# [Exercise prompt]
Below are entries; output exactly the lines from the one with "3) 6-Phospho-D-gluconate => D-Ribulose 5-phosphate. Reaction" to the one with "- alpha-D-Glucose 6-phosphate", both included, and nothing else.

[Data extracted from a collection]
####################

Pentose phosphate pathway - Candidatus Mycobacterium methanotrophicum
KEGG pathway mmeh00030
Organism: Candidatus Mycobacterium methanotrophicum (Prokaryotes > Bacteria > Actinomycetota > Mycobacterium)
Only part of this genome's gene assignments is listed here.
Class: Metabolism > Carbohydrate metabolism

The pentose phosphate pathway is a process of glucose turnover that produces NADPH as reducing equivalents and pentoses as essential parts of nucleotides. There are two different phases in the pathway. One is irreversible oxidative phase in which glucose-6P is converted to ribulose-5P by oxidative decarboxylation, and NADPH is generated. The other is reversible non-oxidative phase in which phosphorylated sugars are interconverted to generate xylulose-5P, ribulose-5P, and ribose-5P. Phosphoribosyl pyrophosphate (PRPP) formed from ribose-5P is an activated compound used in the biosynthesis of histidine and purine/pyrimidine nucleotides. This pathway map also shows the Entner-Doudoroff pathway where 6-P-gluconate is dehydrated and then cleaved into pyruvate and glyceraldehyde-3P.

## Pentose phosphate pathway, oxidative phase, glucose-6P => ribulose-5P (module M00006, complete in this genome)
1) beta-D-Glucose 6-phosphate => D-Glucono-1,5-lactone 6-phosphate. beta-D-Glucose 6-phosphate + NADP+ <=> D-Glucono-1,5-lactone 6-phosphate + NADPH + H+ (R02736, EC 1.1.1.363, 1.1.1.49). Catalysed by glucose-6-phosphate 1-dehydrogenase: zwf (M5I08_09395), zwf (M5I08_12655), M5I08_20340. Alternatively: beta-D-Glucose 6-phosphate + NAD+ <=> D-Glucono-1,5-lactone 6-phosphate + NADH + H+ (R10907, EC 1.1.1.363). Catalysed by glucose-6-phosphate 1-dehydrogenase: zwf, M5I08_20340.
2) D-Glucono-1,5-lactone 6-phosphate => 6-Phospho-D-gluconate. D-Glucono-1,5-lactone 6-phosphate + H2O <=> 6-Phospho-D-gluconate (R02035, EC 3.1.1.31). Catalysed by 6-phosphogluconolactonase: pgl (M5I08_12510).
3) 6-Phospho-D-gluconate => D-Ribulose 5-phosphate. 6-Phospho-D-gluconate + NADP+ <=> D-Ribulose 5-phosphate + CO2 + NADPH + H+ (R01528, EC 1.1.1.44). Catalysed by 6-phosphogluconate dehydrogenase: gnd (M5I08_01755), gndA (M5I08_16580), gnd (M5I08_20335). Alternatively: 6-Phospho-D-gluconate + NAD+ <=> D-Ribulose 5-phosphate + CO2 + NADH + H+ (R10221, EC 1.1.1.343). Catalysed by 6-phosphogluconate dehydrogenase: gnd, gndA.

## Formaldehyde assimilation, ribulose monophosphate pathway (module M00345, complete in this genome)
1) D-Ribulose 5-phosphate + Formaldehyde <=> D-arabino-Hex-3-ulose 6-phosphate (R05338, EC 4.1.2.43). Catalysed by 3-hexulose-6-phosphate synthase: hxlA (M5I08_09490).
2) D-arabino-Hex-3-ulose 6-phosphate <=> D-Fructose 6-phosphate (R05339, EC 5.3.1.27). Catalysed by 6-phospho-3-hexuloisomerase: hxlB (M5I08_09485).
3) D-Fructose 6-phosphate => D-Fructose 1,6-bisphosphate. ATP + D-Fructose 6-phosphate <=> ADP + D-Fructose 1,6-bisphosphate (R00756, EC 2.7.1.11). Catalysed by ATP-dependent phosphofructokinase / diphosphate-dependent phosphofructokinase: M5I08_05330.
4) D-Fructose 1,6-bisphosphate <=> D-Glyceraldehyde 3-phosphate. D-Fructose 1,6-bisphosphate <=> Glycerone phosphate + D-Glyceraldehyde 3-phosphate (R01068, EC 4.1.2.13). Catalysed by fructose-bisphosphate aldolase, class I: M5I08_10260; fructose-bisphosphate aldolase, class II: fbaA (M5I08_22510).

## Pentose phosphate pathway, non-oxidative phase, fructose-6P => ribose-5P (module M00007, complete in this genome)
1) D-Fructose 6-phosphate + D-Glyceraldehyde 3-phosphate <=> D-Erythrose 4-phosphate + D-Xylulose 5-phosphate. Reaction R01067. No gene of this genome is placed on this step.
2) D-Erythrose 4-phosphate + D-Fructose 6-phosphate <=> Sedoheptulose 7-phosphate + D-Glyceraldehyde 3-phosphate. Sedoheptulose 7-phosphate + D-Glyceraldehyde 3-phosphate <=> D-Erythrose 4-phosphate + D-Fructose 6-phosphate (R08575, EC 2.2.1.2). Catalysed by transaldolase: tal (M5I08_01765), tal (M5I08_12520).
3) Sedoheptulose 7-phosphate + D-Glyceraldehyde 3-phosphate <=> D-Ribose 5-phosphate + D-Xylulose 5-phosphate. Reaction R01641. No gene of this genome is placed on this step.
4) D-Xylulose 5-phosphate <=> D-Ribulose 5-phosphate. D-Ribulose 5-phosphate <=> D-Xylulose 5-phosphate (R01529, EC 5.1.3.1). Catalysed by ribulose-phosphate 3-epimerase: rpe (M5I08_12380), rpe (M5I08_19130).
5) D-Ribulose 5-phosphate <=> D-Ribose 5-phosphate. D-Ribose 5-phosphate <=> D-Ribulose 5-phosphate (R01056, EC 5.3.1.6). Catalysed by ribose 5-phosphate isomerase A: rpiA (M5I08_01745).

## Pentose phosphate pathway (Pentose phosphate cycle) (module M00004, partly present)
1) beta-D-Glucose 6-phosphate => D-Glucono-1,5-lactone 6-phosphate. Reaction R02736 (zwf, M5I08_20340), as in step 1 of module M00006. Alternatively: Reaction R10907 (zwf, M5I08_20340), as in step 1 of module M00006.
2) D-Glucono-1,5-lactone 6-phosphate => 6-Phospho-D-gluconate. Reaction R02035 (pgl), as in step 2 of module M00006.
3) 6-Phospho-D-gluconate => D-Ribulose 5-phosphate. Reaction R01528 (gnd, gndA), as in step 3 of module M00006. Alternatively: Reaction R10221 (gnd, gndA), as in step 3 of module M00006.
4) D-Ribulose 5-phosphate <=> D-Xylulose 5-phosphate. Reaction R01529 (rpe), as in step 4 of module M00007.
5) From the product of step 3: D-Ribulose 5-phosphate <=> D-Ribose 5-phosphate. Reaction R01056 (rpiA), as in step 5 of module M00007.
6) D-Ribose 5-phosphate + D-Xylulose 5-phosphate <=> Sedoheptulose 7-phosphate + D-Glyceraldehyde 3-phosphate. Reaction R01641. No gene of this genome is placed on this step.
7) Sedoheptulose 7-phosphate + D-Glyceraldehyde 3-phosphate <=> D-Erythrose 4-phosphate + D-Fructose 6-phosphate. Reaction R08575 (tal), as in step 2 of module M00007.
8) D-Erythrose 4-phosphate + D-Xylulose 5-phosphate <=> D-Fructose 6-phosphate + D-Glyceraldehyde 3-phosphate. Reaction R01067. No gene of this genome is placed on this step.
9) D-Fructose 6-phosphate <=> alpha-D-Glucose 6-phosphate. alpha-D-Glucose 6-phosphate <=> D-Fructose 6-phosphate (R13199, EC 5.3.1.9). Catalysed by glucose-6-phosphate isomerase: pgi (M5I08_01760), pgi (M5I08_07305).
10) alpha-D-Glucose 6-phosphate <=> beta-D-Glucose 6-phosphate (R02739, EC 5.3.1.9). Catalysed by glucose-6-phosphate isomerase: pgi.

## Further reactions
- D-Xylulose 5-phosphate => D-Glyceraldehyde 3-phosphate. D-Xylulose 5-phosphate + Orthophosphate <=> Acetyl phosphate + D-Glyceraldehyde 3-phosphate + H2O (R01621, EC 4.1.2.9). Catalysed by xylulose-5-phosphate/fructose-6-phosphate phosphoketolase: M5I08_16520.
- D-Fructose 6-phosphate <=> D-Fructose 1,6-bisphosphate. Diphosphate + D-Fructose 6-phosphate <=> Orthophosphate + D-Fructose 1,6-bisphosphate (R00764, EC 2.7.1.90). Catalysed by ATP-dependent phosphofructokinase / diphosphate-dependent phosphofructokinase: M5I08_05330.
- D-Fructose 1,6-bisphosphate => D-Fructose 6-phosphate. D-Fructose 1,6-bisphosphate + H2O <=> D-Fructose 6-phosphate + Orthophosphate (R00762, EC 3.1.3.11). Catalysed by fructose-1,6-bisphosphatase II: glpX (M5I08_20525).
- alpha-D-Glucose 6-phosphate <=> beta-D-Fructose 6-phosphate (R02740, EC 5.3.1.9). Catalysed by glucose-6-phosphate isomerase: pgi.
- D-Gluconic acid => 6-Phospho-D-gluconate. ATP + D-Gluconic acid <=> ADP + 6-Phospho-D-gluconate (R01737, EC 2.7.1.12). Catalysed by gluconokinase: M5I08_13450.
- D-Ribose <=> D-Ribose 5-phosphate. ATP + D-Ribose <=> ADP + D-Ribose 5-phosphate (R01051, EC 2.7.1.15). Catalysed by ribokinase: M5I08_11270.
- alpha-D-Ribose 1-phosphate <=> D-Ribose 5-phosphate (R01057, EC 5.4.2.2). Catalysed by phosphoglucomutase: pgm (M5I08_04725).
- 2-Deoxy-D-ribose 5-phosphate <=> D-Glyceraldehyde 3-phosphate. 2-Deoxy-D-ribose 5-phosphate <=> D-Glyceraldehyde 3-phosphate + Acetaldehyde (R01066, EC 4.1.2.4). Catalysed by deoxyribose-phosphate aldolase: deoC (M5I08_06400).
- Deoxyribose <=> 2-Deoxy-D-ribose 5-phosphate. 2-Deoxy-D-ribose 5-phosphate + ADP <=> Deoxyribose + ATP (R02750, EC 2.7.1.15). Catalysed by ribokinase: M5I08_11270.

## Modules complete in this genome
- Formaldehyde assimilation, ribulose monophosphate pathway (M00345)
- Pentose phosphate pathway, oxidative phase, glucose-6P => ribulose-5P (M00006)
- Pentose phosphate pathway, non-oxidative phase, fructose-6P => ribose-5P (M00007)
- Pentose phosphate pathway, archaea, fructose-6P => ribose-5P (M00580)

####################

# [Expected answer]
3) 6-Phospho-D-gluconate => D-Ribulose 5-phosphate. Reaction R01528 (gnd, gndA), as in step 3 of module M00006. Alternatively: Reaction R10221 (gnd, gndA), as in step 3 of module M00006.
4) D-Ribulose 5-phosphate <=> D-Xylulose 5-phosphate. Reaction R01529 (rpe), as in step 4 of module M00007.
5) From the product of step 3: D-Ribulose 5-phosphate <=> D-Ribose 5-phosphate. Reaction R01056 (rpiA), as in step 5 of module M00007.
6) D-Ribose 5-phosphate + D-Xylulose 5-phosphate <=> Sedoheptulose 7-phosphate + D-Glyceraldehyde 3-phosphate. Reaction R01641. No gene of this genome is placed on this step.
7) Sedoheptulose 7-phosphate + D-Glyceraldehyde 3-phosphate <=> D-Erythrose 4-phosphate + D-Fructose 6-phosphate. Reaction R08575 (tal), as in step 2 of module M00007.
8) D-Erythrose 4-phosphate + D-Xylulose 5-phosphate <=> D-Fructose 6-phosphate + D-Glyceraldehyde 3-phosphate. Reaction R01067. No gene of this genome is placed on this step.
9) D-Fructose 6-phosphate <=> alpha-D-Glucose 6-phosphate. alpha-D-Glucose 6-phosphate <=> D-Fructose 6-phosphate (R13199, EC 5.3.1.9). Catalysed by glucose-6-phosphate isomerase: pgi (M5I08_01760), pgi (M5I08_07305).
10) alpha-D-Glucose 6-phosphate <=> beta-D-Glucose 6-phosphate (R02739, EC 5.3.1.9). Catalysed by glucose-6-phosphate isomerase: pgi.

## Further reactions
- D-Xylulose 5-phosphate => D-Glyceraldehyde 3-phosphate. D-Xylulose 5-phosphate + Orthophosphate <=> Acetyl phosphate + D-Glyceraldehyde 3-phosphate + H2O (R01621, EC 4.1.2.9). Catalysed by xylulose-5-phosphate/fructose-6-phosphate phosphoketolase: M5I08_16520.
- D-Fructose 6-phosphate <=> D-Fructose 1,6-bisphosphate. Diphosphate + D-Fructose 6-phosphate <=> Orthophosphate + D-Fructose 1,6-bisphosphate (R00764, EC 2.7.1.90). Catalysed by ATP-dependent phosphofructokinase / diphosphate-dependent phosphofructokinase: M5I08_05330.
- D-Fructose 1,6-bisphosphate => D-Fructose 6-phosphate. D-Fructose 1,6-bisphosphate + H2O <=> D-Fructose 6-phosphate + Orthophosphate (R00762, EC 3.1.3.11). Catalysed by fructose-1,6-bisphosphatase II: glpX (M5I08_20525).
- alpha-D-Glucose 6-phosphate <=> beta-D-Fructose 6-phosphate (R02740, EC 5.3.1.9). Catalysed by glucose-6-phosphate isomerase: pgi.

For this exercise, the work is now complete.